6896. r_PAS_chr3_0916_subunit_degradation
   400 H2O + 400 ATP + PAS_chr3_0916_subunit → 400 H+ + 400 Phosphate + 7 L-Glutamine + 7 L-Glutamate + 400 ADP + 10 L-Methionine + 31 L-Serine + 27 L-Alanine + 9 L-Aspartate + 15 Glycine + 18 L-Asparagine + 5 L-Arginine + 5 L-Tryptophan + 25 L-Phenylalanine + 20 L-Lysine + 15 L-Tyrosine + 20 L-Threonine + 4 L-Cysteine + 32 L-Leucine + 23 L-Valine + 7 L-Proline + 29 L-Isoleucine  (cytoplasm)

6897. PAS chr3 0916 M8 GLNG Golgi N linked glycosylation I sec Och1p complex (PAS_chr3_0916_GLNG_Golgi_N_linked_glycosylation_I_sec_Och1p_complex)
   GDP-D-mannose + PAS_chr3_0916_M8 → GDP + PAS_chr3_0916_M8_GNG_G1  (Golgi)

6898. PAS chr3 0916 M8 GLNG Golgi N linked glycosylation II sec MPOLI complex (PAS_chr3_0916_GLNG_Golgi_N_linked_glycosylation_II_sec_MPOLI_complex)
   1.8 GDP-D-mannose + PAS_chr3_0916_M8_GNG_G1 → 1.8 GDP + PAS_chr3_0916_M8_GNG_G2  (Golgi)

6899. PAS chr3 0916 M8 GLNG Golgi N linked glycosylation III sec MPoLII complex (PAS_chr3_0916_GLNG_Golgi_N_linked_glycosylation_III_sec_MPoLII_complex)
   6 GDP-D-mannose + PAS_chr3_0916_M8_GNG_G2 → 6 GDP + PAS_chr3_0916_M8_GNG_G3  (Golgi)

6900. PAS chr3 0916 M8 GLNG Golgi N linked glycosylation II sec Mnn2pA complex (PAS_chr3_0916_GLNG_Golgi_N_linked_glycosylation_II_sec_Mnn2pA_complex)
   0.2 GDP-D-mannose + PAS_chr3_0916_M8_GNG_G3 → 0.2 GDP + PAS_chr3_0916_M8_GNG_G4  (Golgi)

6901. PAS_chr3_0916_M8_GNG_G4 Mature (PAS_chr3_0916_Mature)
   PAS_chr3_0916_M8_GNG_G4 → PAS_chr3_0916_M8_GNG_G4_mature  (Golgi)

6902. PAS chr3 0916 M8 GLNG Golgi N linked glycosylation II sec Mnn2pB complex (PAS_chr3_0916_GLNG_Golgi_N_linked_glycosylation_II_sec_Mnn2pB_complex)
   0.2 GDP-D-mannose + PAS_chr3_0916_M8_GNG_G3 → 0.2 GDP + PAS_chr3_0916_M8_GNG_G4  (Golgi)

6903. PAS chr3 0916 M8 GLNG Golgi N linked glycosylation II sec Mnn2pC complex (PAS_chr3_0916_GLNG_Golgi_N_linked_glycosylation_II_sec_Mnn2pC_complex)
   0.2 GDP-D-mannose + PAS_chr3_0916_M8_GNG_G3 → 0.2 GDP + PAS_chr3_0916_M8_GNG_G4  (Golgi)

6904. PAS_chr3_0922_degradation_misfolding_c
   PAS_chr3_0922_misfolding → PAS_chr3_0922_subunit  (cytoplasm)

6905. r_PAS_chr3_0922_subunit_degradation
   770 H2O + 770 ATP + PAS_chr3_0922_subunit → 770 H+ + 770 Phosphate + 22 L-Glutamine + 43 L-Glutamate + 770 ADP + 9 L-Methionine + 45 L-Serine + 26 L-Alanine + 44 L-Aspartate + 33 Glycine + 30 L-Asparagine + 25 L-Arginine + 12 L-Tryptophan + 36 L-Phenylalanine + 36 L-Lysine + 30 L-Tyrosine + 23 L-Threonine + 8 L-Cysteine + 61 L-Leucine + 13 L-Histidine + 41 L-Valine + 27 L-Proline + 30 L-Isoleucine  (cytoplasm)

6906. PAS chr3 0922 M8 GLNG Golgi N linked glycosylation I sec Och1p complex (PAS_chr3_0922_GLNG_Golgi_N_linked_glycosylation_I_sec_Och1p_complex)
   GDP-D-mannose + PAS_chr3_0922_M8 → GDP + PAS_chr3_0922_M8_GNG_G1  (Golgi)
----------------------------------------
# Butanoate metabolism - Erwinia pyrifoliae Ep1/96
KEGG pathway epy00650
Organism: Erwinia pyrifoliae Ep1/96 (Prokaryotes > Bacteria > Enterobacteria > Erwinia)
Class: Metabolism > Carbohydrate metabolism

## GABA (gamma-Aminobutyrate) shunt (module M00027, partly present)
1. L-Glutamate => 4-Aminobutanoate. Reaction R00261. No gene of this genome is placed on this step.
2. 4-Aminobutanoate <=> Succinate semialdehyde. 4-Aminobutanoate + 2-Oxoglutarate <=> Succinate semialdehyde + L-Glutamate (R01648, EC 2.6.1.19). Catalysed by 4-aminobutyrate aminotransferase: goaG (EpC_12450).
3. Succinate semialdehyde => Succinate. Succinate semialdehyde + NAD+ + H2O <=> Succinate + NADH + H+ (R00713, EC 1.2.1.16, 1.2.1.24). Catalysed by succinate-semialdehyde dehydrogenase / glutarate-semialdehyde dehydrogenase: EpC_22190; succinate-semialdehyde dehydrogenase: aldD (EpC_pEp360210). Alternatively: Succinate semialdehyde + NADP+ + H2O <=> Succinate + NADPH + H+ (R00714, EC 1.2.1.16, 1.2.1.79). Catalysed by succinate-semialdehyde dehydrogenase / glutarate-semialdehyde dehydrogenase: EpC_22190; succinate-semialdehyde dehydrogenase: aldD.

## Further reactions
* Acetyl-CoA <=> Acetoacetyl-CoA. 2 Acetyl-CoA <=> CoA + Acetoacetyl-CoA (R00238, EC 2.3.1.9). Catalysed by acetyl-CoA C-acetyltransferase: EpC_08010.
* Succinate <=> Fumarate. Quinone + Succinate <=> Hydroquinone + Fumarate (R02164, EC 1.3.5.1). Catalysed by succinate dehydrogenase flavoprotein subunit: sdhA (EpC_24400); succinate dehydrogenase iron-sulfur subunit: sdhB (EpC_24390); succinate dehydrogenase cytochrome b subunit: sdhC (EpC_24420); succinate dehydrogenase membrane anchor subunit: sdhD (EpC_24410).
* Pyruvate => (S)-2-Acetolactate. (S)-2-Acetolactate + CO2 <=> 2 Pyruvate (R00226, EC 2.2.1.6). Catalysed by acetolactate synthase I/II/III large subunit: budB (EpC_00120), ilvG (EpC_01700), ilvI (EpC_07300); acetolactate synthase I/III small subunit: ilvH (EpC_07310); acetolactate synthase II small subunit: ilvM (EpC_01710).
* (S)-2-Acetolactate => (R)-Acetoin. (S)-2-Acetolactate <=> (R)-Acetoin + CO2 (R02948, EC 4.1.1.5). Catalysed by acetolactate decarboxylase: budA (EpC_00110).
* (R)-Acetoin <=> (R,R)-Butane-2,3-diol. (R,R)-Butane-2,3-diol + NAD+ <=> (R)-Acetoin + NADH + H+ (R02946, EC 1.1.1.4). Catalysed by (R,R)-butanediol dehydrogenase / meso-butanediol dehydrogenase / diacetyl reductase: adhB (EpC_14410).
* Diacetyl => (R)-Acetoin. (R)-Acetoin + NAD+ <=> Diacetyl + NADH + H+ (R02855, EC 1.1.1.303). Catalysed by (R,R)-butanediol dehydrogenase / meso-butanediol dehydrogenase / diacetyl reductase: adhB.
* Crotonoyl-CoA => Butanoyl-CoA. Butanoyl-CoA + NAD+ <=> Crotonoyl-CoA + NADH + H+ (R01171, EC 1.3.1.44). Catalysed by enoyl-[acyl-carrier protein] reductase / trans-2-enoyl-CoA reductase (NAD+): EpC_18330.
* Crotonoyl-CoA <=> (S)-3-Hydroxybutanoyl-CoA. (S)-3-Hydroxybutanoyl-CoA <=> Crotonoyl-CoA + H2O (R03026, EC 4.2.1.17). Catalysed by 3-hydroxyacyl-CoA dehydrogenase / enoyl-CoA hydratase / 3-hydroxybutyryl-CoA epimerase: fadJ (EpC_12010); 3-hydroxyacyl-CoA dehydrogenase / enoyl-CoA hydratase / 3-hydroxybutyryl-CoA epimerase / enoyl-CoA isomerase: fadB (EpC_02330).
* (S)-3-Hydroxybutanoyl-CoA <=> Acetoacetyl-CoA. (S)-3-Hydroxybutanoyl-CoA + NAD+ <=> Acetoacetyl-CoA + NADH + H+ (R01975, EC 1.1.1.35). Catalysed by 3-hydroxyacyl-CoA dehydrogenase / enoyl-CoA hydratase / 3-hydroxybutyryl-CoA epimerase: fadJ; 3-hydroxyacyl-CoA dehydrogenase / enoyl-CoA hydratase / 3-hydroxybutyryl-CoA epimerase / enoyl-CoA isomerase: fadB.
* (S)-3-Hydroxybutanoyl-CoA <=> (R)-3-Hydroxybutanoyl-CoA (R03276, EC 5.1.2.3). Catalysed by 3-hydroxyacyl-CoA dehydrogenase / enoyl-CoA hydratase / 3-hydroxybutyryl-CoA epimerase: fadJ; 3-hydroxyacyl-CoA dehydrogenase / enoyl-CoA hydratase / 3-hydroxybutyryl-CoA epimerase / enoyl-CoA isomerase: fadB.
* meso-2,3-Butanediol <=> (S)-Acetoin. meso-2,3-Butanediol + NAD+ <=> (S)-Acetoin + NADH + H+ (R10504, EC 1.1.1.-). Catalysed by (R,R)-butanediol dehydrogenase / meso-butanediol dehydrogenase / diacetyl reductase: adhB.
----------------------------------------
Problem description ▸ Of the lines above, retype only those from the line containing "6896. r_PAS_chr3_0916_subunit_degradation" through the line containing "6901. PAS_chr3_0916_M8_GNG_G4 Mature", including both, exactly.

Task solution ▸
6896. r_PAS_chr3_0916_subunit_degradation
   400 H2O + 400 ATP + PAS_chr3_0916_subunit → 400 H+ + 400 Phosphate + 7 L-Glutamine + 7 L-Glutamate + 400 ADP + 10 L-Methionine + 31 L-Serine + 27 L-Alanine + 9 L-Aspartate + 15 Glycine + 18 L-Asparagine + 5 L-Arginine + 5 L-Tryptophan + 25 L-Phenylalanine + 20 L-Lysine + 15 L-Tyrosine + 20 L-Threonine + 4 L-Cysteine + 32 L-Leucine + 23 L-Valine + 7 L-Proline + 29 L-Isoleucine  (cytoplasm)

6897. PAS chr3 0916 M8 GLNG Golgi N linked glycosylation I sec Och1p complex (PAS_chr3_0916_GLNG_Golgi_N_linked_glycosylation_I_sec_Och1p_complex)
   GDP-D-mannose + PAS_chr3_0916_M8 → GDP + PAS_chr3_0916_M8_GNG_G1  (Golgi)

6898. PAS chr3 0916 M8 GLNG Golgi N linked glycosylation II sec MPOLI complex (PAS_chr3_0916_GLNG_Golgi_N_linked_glycosylation_II_sec_MPOLI_complex)
   1.8 GDP-D-mannose + PAS_chr3_0916_M8_GNG_G1 → 1.8 GDP + PAS_chr3_0916_M8_GNG_G2  (Golgi)

6899. PAS chr3 0916 M8 GLNG Golgi N linked glycosylation III sec MPoLII complex (PAS_chr3_0916_GLNG_Golgi_N_linked_glycosylation_III_sec_MPoLII_complex)
   6 GDP-D-mannose + PAS_chr3_0916_M8_GNG_G2 → 6 GDP + PAS_chr3_0916_M8_GNG_G3  (Golgi)

6900. PAS chr3 0916 M8 GLNG Golgi N linked glycosylation II sec Mnn2pA complex (PAS_chr3_0916_GLNG_Golgi_N_linked_glycosylation_II_sec_Mnn2pA_complex)
   0.2 GDP-D-mannose + PAS_chr3_0916_M8_GNG_G3 → 0.2 GDP + PAS_chr3_0916_M8_GNG_G4  (Golgi)

6901. PAS_chr3_0916_M8_GNG_G4 Mature (PAS_chr3_0916_Mature)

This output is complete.